Perhaps Memory of Fire can help give her back breath, liberty, and the world."
As
they say, history is the story told by the winners. When Eduardo was a
youngster sitting in class, he had the good sense to know what the
teacher was saying amounted to nothing more than a pile of deadly lies
students were being forced to memorize. When he raised any objection, he
was either told to keep his mouth shut or, more usually, ordered to
leave the classroom.
"I am not a historian. I am a writer who
would like to contribute to the rescue of the kidnapped memory of all
America, but above all of Latin America, that despised and beloved land:
I would like to talk to her, share her secrets, ask of what difficult
clays she was born, from what acts of love and violation she comes."
This
surely counts as one of the book's charms: Eduardo is not a historian
or academic; he's a writer who knows the way something is told is
equally important to what is told, the subject being addressed.
"Memory of Fire
is not an anthology, clearly not; but I don't know if it is a novel or
essay or epic poem or testament or chronicle or . . . . Deciding robs me
of no sleep. I do not believe in the frontiers that, according to
literature's customs officers, separate the forms."
Call it what
you will, but Eduardo has written a work of great literature that will
take its place on the shelf alongside Gabriel García Márquez, Carlos
Fuentes, Mario Vargas Llosa, and Jorge Amado.
"There is nothing
neutral about this historical narration. Unable to distance myself, I
take sides: I confess it and am not sorry. However, each fragment of
this huge mosaic is based on a solid documentary foundation. What is
told her has happened, although I tell it in my style and manner."

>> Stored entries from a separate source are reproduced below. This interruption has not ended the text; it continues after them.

Roseburia intestinalis L1-82 (danielriosgarza/hungerGamesModel): Phenylalanine metabolism
Organism: Roseburia intestinalis
11 reactions and 16 genes.

reaction | equation | compartment | EC | gene rule | PMID
3-deoxy-D-arabino-heptulosonate 7-phosphate synthetase | D-Erythrose 4-phosphate + H2O + Phosphoenolpyruvate => 2-Dehydro-3-deoxy-D-arabino-heptonate 7-phosphate + phosphate | cytoplasm | 2.5.1.54 | 536231.5.peg.207 or 536231.5.peg.2264 | -
3-dehydroquinate synthase | 2-Dehydro-3-deoxy-D-arabino-heptonate 7-phosphate => 3-Dehydroquinate + phosphate | cytoplasm | 4.2.3.4 | 536231.5.peg.2885 | -
3-dehydroquinate dehydratase, irreversible | 3-Dehydroquinate => 3-Dehydroshikimate + H2O | cytoplasm | 4.2.1.10 | 536231.5.peg.1142 or 536231.5.peg.2265 | -
shikimate dehydrogenase | 3-Dehydroshikimate + H+ + NADPH <=> NADP+ + Shikimate | cytoplasm | 1.1.1.25, 1.1.1.282 | 536231.5.peg.1136 or 536231.5.peg.1140 | -
shikimate kinase | ATP + Shikimate => ADP + H+ + Shikimate 5-phosphate | cytoplasm | 2.7.1.71 | 536231.5.peg.1013 or 536231.5.peg.3102 | -
3-phosphoshikimate 1-carboxyvinyltransferase | Phosphoenolpyruvate + Shikimate 5-phosphate <=> 5-O-(1-Carboxyvinyl)-3-phosphoshikimate + phosphate | cytoplasm | 2.5.1.19 | 536231.5.peg.1655 | -
chorismate synthase | 5-O-(1-Carboxyvinyl)-3-phosphoshikimate => chorismate + phosphate | cytoplasm | 4.2.3.5 | 536231.5.peg.1653 | -
chorismate mutase | chorismate => Prephenate | cytoplasm | 5.4.99.5 | 536231.5.peg.3375 | -
L-arogenate:2-oxoglutarate aminotransferase | L-Arogenate + Oxaloacetate <=> L-aspartate(1-) + Prephenate | cytoplasm | - | 536231.5.peg.107 or 536231.5.peg.2804 | -
prephenate dehydratase | H+ + Prephenate => CO2 + H2O + keto-phenylpyruvate | cytoplasm | 4.2.1.51, 4.2.1.91 | 536231.5.peg.3375 | -
Phenylalanine Transaminase | 2-Oxoglutarate + L-phenylalanine <=> L-glutamate(1-) + keto-phenylpyruvate | cytoplasm | 2.6.1.1, 2.6.1.5, 2.6.1.57 | 536231.5.peg.108 or 536231.5.peg.2803 | -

Tell it like it is, Eduardo! In Memory of Fire,
as in each of the author's many works, he speaks out against hatred,
greed, stupidity, regimentation, violence, repression, and exploitation
in their many repugnant forms.
THE RAIN
There's dozens of short passages from American societies and civilizations addressing things like The Creation, Time, Day, The Flood, Resurrection, Magic and Laughter.

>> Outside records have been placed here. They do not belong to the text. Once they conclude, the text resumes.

One subsystem of GCF_964246075.1 (pascalaldo/bigg_models_data), a genome-scale metabolic model of an organism or community that the file does not name: 6 reactions and 12 genes.
The model file names no subsystems; reactions are grouped by the subsystem or pathway that their identifiers have in BiGG, VMH, KEGG or MetaCyc.

1. UDP N acetylglucosamine diphosphorylase, EC 2.7.7.23
   N-Acetyl-D-glucosamine 1-phosphate + H+ + UTP <-> Diphosphate + UDP-N-acetyl-D-galactosamine  (cytosol)
   Genes: CLOINNGCF_964246075_19465
   MetaNetX MNXR105047

2. Glutamine synthetase, EC 6.3.1.2
   ATP + L-Glutamate + Ammonium -> ADP + L-Glutamine + H+ + Phosphate  (cytosol)
   Genes: CLOINNGCF_964246075_05915 or CLOINNGCF_964246075_15095
   Rhea 16169, 16170; KEGG R00253; MetaNetX MNXR100024

3. Glutaminase, EC 1.4.1.13, 1.4.7.1, 3.5.1.2, 3.5.1.38, 4.3.3.6, 6.3.4.2, 6.3.5.2, 6.3.5.4, 6.3.5.5
   L-Glutamine + H2O -> L-Glutamate + Ammonium  (cytosol)
   Genes: CLOINNGCF_964246075_05145 or CLOINNGCF_964246075_16965
   Rhea 15889, 15890; KEGG R00256; MetaNetX MNXR100030

4. Glutamate dehydrogenase (NADP), EC 1.4.1.13, 1.4.1.3, 1.4.1.4
   L-Glutamate + H2O + NADP+ <-> 2-Oxoglutarate + H+ + NADPH + Ammonium  (cytosol)
   Genes: CLOINNGCF_964246075_05895 or CLOINNGCF_964246075_19185
   Rhea 11612, 11613; KEGG R00248; MetaNetX MNXR100086

5. Glutamate synthase  NADH2, EC 1.4.1.14
   2-Oxoglutarate + L-Glutamine + H+ + NADH -> 2 L-Glutamate + NAD+  (cytosol)
   Genes: CLOINNGCF_964246075_05145 or (CLOINNGCF_964246075_05720 and CLOINNGCF_964246075_05900 and CLOINNGCF_964246075_05905 and CLOINNGCF_964246075_05910)
   Rhea 13753, 13754; KEGG R00093; MetaNetX MNXR100289

6. Glutamate synthase (NADPH), EC 1.4.1.13
   2-Oxoglutarate + L-Glutamine + H+ + NADPH -> 2 L-Glutamate + NADP+  (cytosol)
   Genes: CLOINNGCF_964246075_05145 or CLOINNGCF_964246075_05905 or (CLOINNGCF_964246075_05905 and CLOINNGCF_964246075_10025)
   Rhea 15501, 15502; KEGG R00114; MetaNetX MNXR100291

Genes: CLOINNGCF_964246075_05915, CLOINNGCF_964246075_15095, CLOINNGCF_964246075_05895, CLOINNGCF_964246075_19185, CLOINNGCF_964246075_05145, CLOINNGCF_964246075_16965, CLOINNGCF_964246075_05720, CLOINNGCF_964246075_05900, CLOINNGCF_964246075_05905, CLOINNGCF_964246075_05910, CLOINNGCF_964246075_10025, CLOINNGCF_964246075_19465

Subsystem: Glutamate metabolism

The event or subject will always have a connection with nature and the
natural world. And why does it rain? We're given a sweet tale of a
little girl who suddenly discovers she's alive. One day, on a rocky
mountain, when she went to fetch water, snakes were about to eat her up
when the little girl sang. “From far away, the thunder birds heard the
call. They attacked the rocky mountain with lightning, rescuing the
prisoner, and killed the snakes.
The thunder birds left the little girl in the fork of the tree.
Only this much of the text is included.